それだけじゃない。今私の頭の中を支配するのは、まだ見ぬ富士山の山頂からの眺め。
下界を見下ろし、歓喜する、私と朝比奈さんの姿。
―え? 何で朝比奈さんが関係あるの?
「田上さん、出来た?」
背後からかかる声に、ハッとする。
私の後工程を担う磐田さん。いけない! 私の型紙を待ってるんだ。
「すみませーん! 急ぎますっ!!」
そう言って再びテーブルに目を向けた私の右背後から、何かもう聞きたくない声が、縫い針のように耳たぶを貫いてくる。
「声だけは立派だけど、早くしないとみんなに迷惑かかるのよ!」
また夏川サブマネージャーだ。
嫌味っぽい口調が、三半規管を震わせて体内の奥に入り込み、腹の底に溜まった泥をを掘り起こすようにグリグリと胸の奥を抉ってくる。

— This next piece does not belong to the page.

Column: 41467_2021_21859_MOESM7_ESM.xlsx-Phosphoproteomics_STA-NB-6-Gene_names
Caption: STA-NB-6 versus non-responsive STA-NB-10 NB cells in a time-resolved manner. In total we identified 6**3**  Supplementary Data 3
Genes (1789): ATP8A1 KAT7 ZNF292 GAPVD1 PRKDC BPTF MCRS1 ZHX1 PPID RAB6A MAP4K4 LRP6 ZFC3H1 PPFIA3 MPZL1 SH3KBP1 ZC3H7B PCBP4 PRICKLE1 CYGB CIC TBX3 NIPBL RNF113A SAFB2 MAP1S CTNND1 CHD3 HUWE1 ATP7A HDLBP ZNF462 SLC2A13 EFNB2 CHD8 OSTF1 KIAA0930 SCN9A SRPRA BMP2K PRMT3 RNF4 TRAFD1 ATN1 RPRD2 ELAVL1 BACC1 ABR SMG1 CCDC88A TMEM233 CAMK2D PTPRR EEF1B2 EPHB2 ULK1 CEP170B FAM114A2 SCFD1 GPATCH2 NUP205 SYNPO RYBP DEK HDAC1 SRSF10 RBM15 CUX1 CERS4 RUNX1T1 NUCLEOLIN FTSJ3 TJP2 SRC SPIRE1 USP7 DDX20 DNAJB6 PRIM2 PDE4D RAI1 HMG20A CNKSR2 MFSD2A RRBP1 NCAPD3 PWWP2A GOLGA3 SCG5 SMARCAD1 VIRMA LATS1 DYNC1I1 ARL6IP4 GORASP2 NEIL2 DNTTIP2 PHLDB1 PSMD4 HNRNPK PTPRU ARID3A FNIP1 FCHO2 BABAM1 EHMT2 KANSL3 RPTOR SEC22B VIM VPS13D KIF20A SFSWAP RBM10 GPN1 RASAL2 RBM12B CLK3 GNB1 PKM NOL4 DARS1 DLG2 DSTN RIC8B SPRY4 NOP2 NUP188 CDC37 SETX YAP1 AEBP2 MLXIP NBN CPSF4 UBXN7 CHD4 SLC12A4 TRIO CTPS2 SLC7A6OS GTF3C4 ABCA2 HSD17B4 TBX18 ZHX3 EIF1AD SALL2 DTL AMOTL1 CCNY FAM133B MYH10 EEF2K JPT1 BRD8 TRIM24 YTHDC1 DDX39A SUZ12 DCX ACSS2 NUSAP1 PUM2 MTA2 BAIAP2L1 TUBGCP3 H1-2 MELK ERF L3MBTL2 PDE3A IRF2BPL IWS1 SMARCC2 HSPB1 SNAP25 PHC3 DYNC1LI2 PRKAA1 PRCC ACBD5 AATF PCBP1 EXOC1 POLR1G AFDN TGS1 NFIA ANKRD17 HAUS6 TBX2 MEF2D TACC2 ERCC6 BAZ1B FRMD4A TTF1 LMO7 SF3B1 FMNL3 POLR1A DCHS1 DTNA CLASP2 FMNL2 ZBTB38 PGRMC1 ANKRD13D GATAD2A NOP56 SORBS3 PSD3 CNOT12 MAP4 SPEN PLEKHG3 AGGF1 NUP107 BRD1 EIF5B NMD3 USP14 SH3PXD2A RNF20 SART1 MCM4 PKN1 TENM1 EIF4B IRF2BP2 MYEF2 ARHGAP17 PLEKHA6 TSC1 ARHGAP31 WDR55 MYCBP2 NOLC1 TAF15 SLC6A15 BCAS3 CPD PRR14L FLNC TK1 PACS2 EPC2 RUNDC3B TJP1 RPL22L1 SNIP1 CHD9 VTI1A TMEM108 CCM2 HSF1 DCTN1 NAP1L1 MAP2 PPP1R12B TTLL12 STARD3 FUS ZC3HC1 TNS1 PHF14 RPS6KB2 ARFGEF3 CDK17 MBD1 RALBP1 ADAM22 STAG2 G3BP2 NUP88 HIRA LIMA1 SIPA1L3 GTF2I NAV1 RETREG3 ADGRL1 HMGA1 BRWD1 CSTF2T CFL2 FUBP3 GPHN TEAD1 NCOR1 ABCC4 NUCB1 GJC1 NEFM NES SP4 PALM2AKAP2 EMD GPSM1 RPS17 VPS13A TANC2 GJA1 APBA1 RAB11FIP5 MED1 SMC6 CBX3 ATAT1 BCL7C EXOC6 POU2F1 SH3BP5L KNOP1 LASP1 TCF3 TMEM74B ERCC6L GTF3C1 STRN COG1 XRN2 ZNF638 PRR12 RPS6KA3 BIN1 APPL1 ERCC5 GTPBP1 ENO2 FAM76B RB1 SACS UTP14A CLSPN VDAC1 AKT1 PRKAB2 PIEZO1 ANLN CTTN USP5 WASF1 BBX SLC4A7 ATAD1 KLC2 ERRFI1 CASKIN2 PTMS MARK1 HOXD10 CREB1 NPDC1 EIF3A SUPT5H EIF2A PTPN14 CSTF2 PRRC2B FRMD6 ATXN10 NEMF TAF7 SETD1A CADM1 WDHD1 KDM6A RASSF3 RAVER1 TMEM169 PTGES3 WDR75 NRCAM RGS12 L3MBTL3 MECP2 POLA2 APC2 GTF3C6 PURB NCKAP5L MAVS USP8 STK3 SMC4 GYS1 DDX55 SLC23A2 TIAM1 MPP1 UBE2O RPRD1A ZFAND5 YWHAE CTTNBP2NL TRIM33 EEIG2 HNRNPDL ICE2 RUNDC3A AMPD2 ZRANB2 NECTIN1 RET RMDN3 NACAD ZEB1 PPP1R11 DHX29 PRPF40A HEXIM2 FLNA WRAP53 CAMK4 SPAG9 ZBTB21 TMF1 SKA3 RRP9 NOC2L ATXN2L DNAJC2 EVI5L IBTK MATR3 GPRASP2 UCKL1 MLF2 EPB41L5 GRIPAP1 PI4K2A GIGYF1 ASAP1 SLC20A2 TMEM63C LRRFIP1 TFIP11 MACF1 TAF12 HNRNPUL1 RAD50 ATAD5 RBM33 GINS2 MED24 DYNC1LI1 CDC42EP3 ZNF830 GRK5 POLR2A AUTS2 TRA2A YTHDC2 RANBP1 SHC3 ARHGAP11A NPM1 HABP4 ANKRD26 CPEB4 MAPK1 RPS6KA1 ALX1 PPP1R9B ZFHX4 ROCK2 ATP6V0A2 SLC12A6 MAP7D2 TASOR2 ABLIM1 USP16 PSMD1 ITSN2 HERC1 HEXIM1 ZMYM3 GATA3 STX1A PRKAR2A CAPZA2 ISL1 BZW2 PCNP DIP2B SMG9 ESYT2 GAP43 EAF1 CHGB PACS1 CARHSP1 PSMA3 G3BP1 SMAP2 DBN1 DOT1L FIP1L1 BAG6 DNM1L HDAC7 MCRIP1 PPAN CLCN5 ARAP1 EIF4G3 ARMCX4 GAL USP42 PPFIA2 PUM1 RICTOR ATF7 PHF10 AGAP3 RCOR2 ANKIB1 DOCK5 FAM234B CDK15 VPS50 DPYSL5 XPC HDGFL2 EBAG9 NEK9 UVSSA PPFIA1 CADM4 KIF13A RANGAP1 SAP130 SON SDE2 YBX1 PAFAH1B2 RPLP1 AKAP11 CHMP3 FAM177A1 RIF1 EZH2 TSLIG2 TOR1AIP1 PGM3 SIPA1L2 WTAP FNDC3A EIF4G2 ZBTB44 RPAP3 MYT1 SMCR8 PNKP PML SCAF1 DCLK1 RBM14 ESCO2 NOP14 SIPA1 EPB41L3 RAI14 RC3H1 SBNO1 FLII STX12 RBM20 LRCH1 PLEKHG4 SMARCA4 KAT5 MICALL1 NRDC ZC3HAV1 SYNPO2 CDR2L ZNF655 REPIN1 ARHGEF2 LSM14A PCYT1A VCAN PHAX RERE SLC35F6 YEATS2 WNK2 GFPT1 C11orf96 WAC PRKCE WNK1 NUDCD1 TLK1 SPTBN2 ATAD2 FOXO3 WAPL MICAL1 CENPO DYNC1I2 CNNM4 SEC16A AP3B2 SGIP1 PHOX2A IRF2BP1 ZBTB7A PPIP5K2 EFTUD2 DUSP4 THOC5 ZMYND8 ATXN7L3 AGO2 DTNBP1 MLLT1 ATP2B3 RANBP3 OGFR EHBP1 USP32 PCDH7 SF3A1 KHDC4 UBL7 RCC2 SAFB MKI67 GTF2F1 TPPP GRWD1 RTKN POP1 EPB41L2 TERF2IP XPO5 KANSL2 CBX5 MTFR1 SIRT1 PGBD1 CLK4 OGA BRSK2 ZC3H18 TASOR FERMT2 WASL FAM117B GBF1 NIFK PXN KIF23 RNF139 PPP6R1 NUP50 KIF13B LIMCH1 MEX3D DCAF10 CSNK1D C1orf52 PROX1 LPAR1 CEP112 SRPK1 MAPK8 TDP1 ARHGEF17 MBD2 AAGAB MTFR1L SF1 ZC3H8 CHTF18 JMY EDC3 INF2 CRTC1 NAA15 ROCK1 STK4 LARP1 NACA DACT3 ARHGAP39 SUGP2 PHF3 OSBPL8 PHACTR2 RBM15B MYC EFHD2 EPB41 PACSIN3 IPO5 ZNF513 RECQL5 RSF1 C2CD2L PKN2 ARFGEF1 STX1B BCL9 RAD23A ZYX ERBIN POGZ CHAF1A LEMD3 CCNYL1 PPP4R2 CCDC9 RRP8 FAM174C ARHGEF7 PRPSAP2 PINX1 SF3B2 GRK6 ETV3 XPO4 DMXL2 TRAPPC10 SLC10A4 ARVCF LARP6 RIPOR1 WBP11 TMEM184B ZFYVE19 GASK1B EIF4EBP1 SLC4A1AP SPRED2 TOMM70 MIGA1 ZNF609 TIMELESS MAX KIAA1143 RANBP2 MEPCE ADGRB1 STX7 PAK4 RIN1 UPF1 UNG MAP3K7 SHROOM3 GCFC2 SF3A3 PCF11 RALGAPA2 ARHGAP12 AHCTF1 MTMR7 BLOC1S3 KMT2B KDM2B RRP12 TRIM25 RIMS4 U2SURP SYNRG LARP4B CLIP2 DDX21 CRTC3 SLAIN2 CFL1 PRKAR1B MCC AAAS MPST PCDH18 LRCH4 PUS1 SMN1 PBRM1 ATRX MIA3 WIZ GOLGA4 MAP1B MTUS1 LIMK1 RING1 SAP30BP MPRIP TFPT IARS1 WDR70 TMEM87B H1-5 XRCC4 EIF6 TTC7B PRRT4 KDM5A HNRNPH1 PIAS2 ESS2 PWP1 SSBP2 CTPS1 PRPF31 NKAPD1 VDAC2 ELAVL4 MAML3 RFX7 LUC7L2 PIAS1 TP53BP1 SPRY2 NEK1 TMEM200A H1-3 PITPNC1 MADD ENTR1 CAD ATM CHERP SIPA1L1 BRD3 PODXL2 TGIF2 DNPH1 RPS6KA6 LYST PARP1 XPR1 RPS6KB1 BCLAF1 C2CD5 CC2D1A MTMR9 KPNA2 POLR1F SRRT RAD9A NUFIP2 JRK NME1 SLC38A2 JAKMIP1 ARID4B CHD7 PRKCA FOSL2 GPATCH8 ALDOA CEP43 NFXL1 TRIM28 MPHOSPH8 RBBP6 DDHD1 FHOD3 PPFIBP1 KTN1 SEC62 PIP4P2 NEDD4L RRP1B SUMO1 NAGK EEF1AKMT1 NDRG2 PDZD8 SP3 SUGT1 PRKRA ESF1 PPP1R12A CCDC97 ARHGAP35 SIK3 NUP35 FARP1 PLIN3 NGDN RPS6KC1 BLTP3A OSBPL11 LMNB1 PRAG1 TRIM2 STMN2 MRTFA ALS2 CDC5L H1-4 XRCC1 ATP2B1 C2CD2 PNISR PDZRN3 JPH1 SRCAP ZBED6 FAM53C FUNDC1 RSL1D1 HSPBP1 NCOA7 SRSF9 ARID1A FAM219A ATP2A2 SNX1 TXLNG DNLZ EPN2 UTP18 PPHLN1 ZNF106 NCAM1 DKC1 YWHAQ JUN FOXJ3 HDAC4 DHX16 TFAP4 PTPRN2 PTPN12 STRIP1 TMEM94 SOX5 HARS2 KPNA3 NCOR2 BOP1 CDC42EP4 USO1 KLF12 FAM169A PLA2G4A TFDP1 TNRC6B SNAPIN PABPN1 MTSS2 SRSF6 PFDN4 COIL STK26 SPINDOC NOB1 EIF2S2 TTC28 CNN3 TBC1D15 MED14 PTPN2 MSN RETREG2 STMN3 DIDO1 ZNF250 MIS18BP1 STARD3NL CCDC6 ZNRF2 STRN4 USP11 MSI1 PTPN13 SDAD1 SLC38A7 BCR CRMP1 MAST2 FOXC1 LIPE MTA3 PDS5B ETV6 STAG1 MFAP1 FRA10AC1 ABCF1 SRRM1 MCM3 JAKMIP2 HDGF ZFHX3 PHF6 SYNM APC RAB12 AKAP8 GAB1 TPI1 MYBBP1A KDM2A KIF26A PAXBP1 PTMA CLN3 RCOR1 CCAR2 OSBP GPALPP1 FOXK1 KDM4A SSBP3 KDM1A BOD1L1 CDS2 RIMS3 PLEKHA5 FNBP4 EI24 SNX27 RIC1 MRE11 REXO1 ZFYVE16 LRRFIP2 MTCL2 DDX1 RIC8A RACGAP1 MORC2 DCAF5 U2AF2 RAD21 TMEM87A STRN3 HCFC1 DUS3L DHX9 MAP7D1 PARD3 UGP2 MIDEAS SPECC1L SLC26A2 ARHGAP5 KANSL1 NECTIN3 GRAMD4 MBIP USP34 BSG SCG3 USP13 SCML2 FSD1L ZMYM2 SAMD4B FXR1 DPF2 ADD1 YJU2B CLINT1 FRY NELFA DOP1A LARP1B MTX3 TOM1 RRP15 PHIP NELFB CARMIL1 RRN3 BRD9 EIF4ENIF1 ANKLE2 SUPT6H JUNB KLHDC4 AFAP1 CLNS1A OTUD4 ANKHD1 ATF2 BRF1 MVD ZNF318 NDRG3 TSC2 DENND4A PSEN1 CAP1 ARHGAP32 PGRMC2 MAPT ZC3H4 RNH1 USP1 DDX41 PWP2 ARMC10 PPP6R3 RBM5 SH3RF1 TBC1D9B EME1 UPF3B TRIP12 MAP6 SYN1 NSFL1C STIM2 NR1D1 UBR4 ADGRA2 MON1B USP24 MACIR SLTM PAG1 PLCG1 NASP NOTCH2 EIF4EBP2 SUDS3 KHSRP SGTA PBK PTK2 BAG3 GTPBP4 TRIM46 NCOA3 DDX46 JMJD1C EPS15L1 HMGCR GSK3B ATL1 FXR2 TNIP1 LARP4 DDB2 KCTD12 SAC3D1 BCLAF3 TBC1D16 PDZRN4 PHRF1 RADIL ZNF687 DIS3 GLCCI1 PDCL FUBP1 ARHGEF11 PELP1 CAMSAP3 PRPF40B ITGA2 YY1 STARD13 FAM53B PHKB TERF2 KIAA1328 TBC1D2B ARHGAP1 USP47 AAK1 SCRT1 TTBK1 TMEM51 LIG1 AHNAK CLTC MSH6 PDLIM5 ZNF639 ATXN2 DEPTOR ATF7IP YWHAZ ZDHHC8 GRAMD1A VPS51 SHC1 PALM GIGYF2 CDK12 TCOF1 PHOX2B LZTS2 CENPC WRN SSBP4 H1-10 DNMT1 RSRC2 ABRAXAS2 AP3B1 AKAP12 SHCBP1 AKAP1 TJAP1 RSBN1L MACROH2A1 CDKL5 HTT TRIOBP NFATC2IP NUP98 FOXM1 PDZD4 KCTD15 UNC5B ZNF395 RALGAPA1 THRAP3 VAT1L PGM1 PACC1 EIF3G CBARP NRG1 MCM2 SYMPK PIKFYVE TRPS1 CIZ1 DCP2 RBM17 AHDC1 KIF1A VPS13B ZNF362 RFFL PDIA6 SARM1 AKAP8L OXSR1 NDEL1 RAF1 MARCKSL1 SLC7A14 REEP4 TFAM NF1 LRWD1 EIF3D RTN4 ASAP2 HJURP TMEM119 PI4KB FBXO38 VAMP4 KIF3A DNAJC5 RBM7 INO80 TRAF2 ARHGEF10 HOMER3 FKBP15 SENP3 ZNF148 GARRE1 SSRP1 SLC39A3 THUMPD1 MTRES1 NR2C2 ASH1L PHF12 SSX2IP INPP5F POLD3 UBE2Z SH2D3C RIOK2 NOL4L PRKD3 QSER1 FGD1 HELZ COPB2 LIN54 SMARCA5 RABL6 RIOK3 PFKP AKT1S1 PLEC TGFB1I1 PHC1 L1CAM BET1L ANK2 SCAF4 RABGAP1L BYSL CTDSPL2 PRKAR2B HDGFL3 ABL2 JRKL BAP1 RABGGTB STK39 SURF2 QSOX2 MEX3A CTU2 TLK2 EVI5 SLC12A7 DNAJC1 KPNA4 AFF1 SREK1 BCL2L13 MGA MIA2 CHRM2 CTNNA1 PPIP5K1 SPTAN1 HDAC2 CCDC25 TOP2A MYO18A RBM23 DGCR8 ZNF316 BCCIP GPKOW CAMKK2 ZNF574 CBX8 KSR1 HIVEP2 ARHGDIA BRSK1 PELO ASF1B FMN2 TSC22D4 NPY ZNF532 BMPR2 MLLT10 PRRC2A ANAPC1 ANKRD11 SERINC1 LARP7 DOCK10 KIF21A CDC27 SNRNP200 NAP1L4 DST EPB41L1 GAK SNW1 RRAGC TOP2B DDX42 NSD3 UBAP2L MARF1 NYAP2 ATXN7L3B PAGR1 TBC1D4 MIER1 SRGAP2 TMSB4X PAK1 TMEM230 MAF1 MGRN1 CRAMP1 TRIR RNF213 ATG4B TCP1 HIRIP3 ZBTB1 COG3 SENP6 SCAMP1 SAP30 CDCA3 PCDH1 GATAD2B WDR3 RFC1 SZRD1 SH3BP4 GAB2 MARK3 TANC1 HEATR6 MTMR2 PGK1 RIMBP2 TMEM63B REPS1 ARHGEF40 UNC5C PRP4K KAT8 ZNF358 FNIP2 MAPK3 PCIF1 RABGAP1 TWIST1 KMT2A MPHOSPH10 FASN URI1 RTN3 YTHDF2 DENND2A NDE1 CLASP1 SACK1D SEC31A RAD54L2 ZNF608 ARK2N VGF PBX2 HLTF FAM131B JUND UBR1 PAPOLA UBE4A PARG KIF2A ST13 RIMS2 PPP1R35 WDR62 PHC2 DHX57 STK10 HNRNPC TBC1D10B ARHGEF12 CDC23 KIF14 PKP4 SERBP1 CTR9 CAAP1 PNN LIN37 LGR5 KRI1 GOLM1 LTV1 FOXP1 NCBP1 C1orf21 AP3D1 DCP1B RCOR3 MACO1 ANKS3 SNAPC4 ZCRB1 LUZP1 TMX1 UNK CEP170 LEO1 CFDP1 SRF PABIR2 NRBP1 CALD1 STK24 FAM171A2 HNRNPA2B1 GINS4 YJU2 EDC4 CDR2 PTPRG TLE3 ADD2 ZC3H13 VAPB SCG2 TPR WASHC2C PDLIM4 ANKS1A MYSM1 PCDHB16 FNBP1L SAMD1 MTMR3 DDX54 MAML1 RAB3GAP2 ATG2B ALKBH5 CYBC1 MTMR12 CPSF2 NUP153 CRK PRPF6 CCDC82 PDAP1 EXOSC9 CEBPZ KCNH2 FOSL1 ARRB1 UTP3 DMAP1 GCC1 RBM19 CDC26 DISP2 SMG6 ANK3 NAB2 CTNNA2 PDE4B NOP58 KIF21B XPO6 ZKSCAN2 SRRM2 SCAF11 PRPF38A WDR7 PPFIBP2 CNPY2 HIC1 ATP11C IGF2R TBC1D25 PAK2 CHLSN SKIC2 SCAF8 ELAC2 FAM193A EIF3J ARFGEF2 PSIP1 ZDHHC5 NUP62 CNOT4 STAT5B RFLNB RALY PPIG NCOA5 GIT1 MSL3 TNS3 ATG9A THOP1 RBM8A NEDD1 NUCKS1 CTNNB1 KANK2 RELCH LGALSL SLK ABCB1 PA2G4 CANX RAPGEF1 DLG5 PCM1 GEMIN8 RRM2 POM121C HTATSF1 ERCC8 GPATCH1 INO80E R3HDM1 PLEKHG2 CHCHD3 BRD2 EIF5 FEZ1 TGOLN2 PJA1 CAMSAP2 DOCK11 WDR44 ADNP ABCC1 COPA ACIN1 SASH1 CDK13 GPRIN1 USP10 RBM4 PRRC2C TMPO EIF3B ADCY9 XRCC6 ADD3 TTYH3 HACD3 AFF4 PATL1 VPS13C EAPP MDC1 INA EML4 FAM171A1 LYSMD1 PLEKHM3 ZNF768 NCAPD2 SIN3A IRS2 CHGA ILKAP DCP1A TMEM176B EPHB4 AGPS SNRNP70 GGNBP2 LMBRD1 KDM3B STMN1 MEAF6 NONO DHX34 RNF214 CTNNBL1 CSNK2B CPSF7 KLC1 PALM3 GSE1 CLIP1 CSTF3 EGFR DAXX PABIR1 CMTR1 DLGAP4 PRDM2 ZMYM4 ARAF EP400 BUB1 TMCC1 MTA1 LRP12 CENPF ICE1 SLC20A1 ERCC6L2 MYT1L NSUN2 PRPF38B CD2BP2 PHYHIPL EIF3K SMAD5 C12orf43 UBR5 HMGN1 INCENP SOS1 NUP133 KLC4 TOX4 ZFPM1 TUT4 ADGRL3 TFG KCTD1 CCNL1 USP15 AGFG1 GIT2 UBN1 TRIP11 NIBAN2 RPRD1B NUMA1 RBM39 UBE4B SAP30L PTPDC1 MARCKS TMCC3 ANAPC4 CLASRP ZNF24 GPATCH2L CSRP1 FOXK2 DENND4C SCARF2 TAF3 PHF2 NAF1 BRWD3 ORC6 NAA10 FBXL20 PID1 ANTXR1 STRAP PRKAR1A SORT1 ITPR3 LRRC47 ITGA5 TOP1 FTH1 CRKL TOMM22 VPS37A BCL7B DOCK7 SETD2 AKAP13 SIRT2 LMTK2 CMIP NCAPG NFIB UHRF1 WDR47 RBM12 DSN1 SLC38A12 CD44 EPRS1 SRP72 UIMC1 GPR155 MAP1A PNPLA2 PRUNE2 DENR SEMA4C CCDC86 MCM6 NBEA RC3H2 ACACA HS1BP3 RPS3 CHMP7 BRD4 DPYSL2 RBM6 HERC2 PGM2L1 CHTOP PIP4K2B CHAMP1 NFATC4 NOL8 NSRP1 LAMTOR1 TBC1D5 HNRNPU CDC42EP1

「ちょっと! 静かにしてよぉっ!! 集中出来ないじゃないっ!!」
今の今までパソコンの画面と睨めっこしていた宮地さんが、堪らず叫んだ。
私のせいだ。
私が散漫だから、みんなに迷惑がかかってしまっているんだ。
私がこんなだから、場の雰囲気が悪くなっていくんだ。
宮地さんは、私が作り上げてしまっているこの雰囲気に耐えられないのかもしれない。
血の気が引く思いで、私は再び型紙を作り始める。
早くしなきゃ。
だけど、焦るほどに精度は低くなっていく。
そこに気付いているだけ、まだましなんだ。
17:30を回り、私は凹んだ気持ちのままこの日の仕事を終えた。
「田上さん。ベルグ行くけど、一緒に行く?」
仕事を終えて職場を後にする時、谷山先輩から声がかかった。
何で谷山先輩が? と思ったけど、思い返してみればあの電話だ。
先日のハイキングの事。そして、私が夢見ている…かもしれない…富士山の事。山尽くしの話題ではしゃぐなんて、朝比奈さん以外に考えられないだろう。
恥ずかしさに顔が熱くなった。
「はい……お昼に朝比奈さんから……」
「分かるわよ。ウフフッ」
私は今日、ちゃんと仕事が出来たのだろうか。
精度の低すぎる型紙を渡された磐田さん。
私を中心とした騒めく空気感に、思わず集中力を欠いてしまった宮地さん。
夏川サブマネージャーを怒らせてしまった行為。
今日1日で反省すべき点は多々あるのに、谷山先輩からのお誘いを受けて、全て忘れたかのように笑顔で応える私。
振り返れば自身の馬鹿さ加減が自己嫌悪となって降りかかるはずなのに、それでもテンションを上げて谷山先輩の車の助手席に乗り込む。
何なのよ、おいっ! 田上麻衣っ!!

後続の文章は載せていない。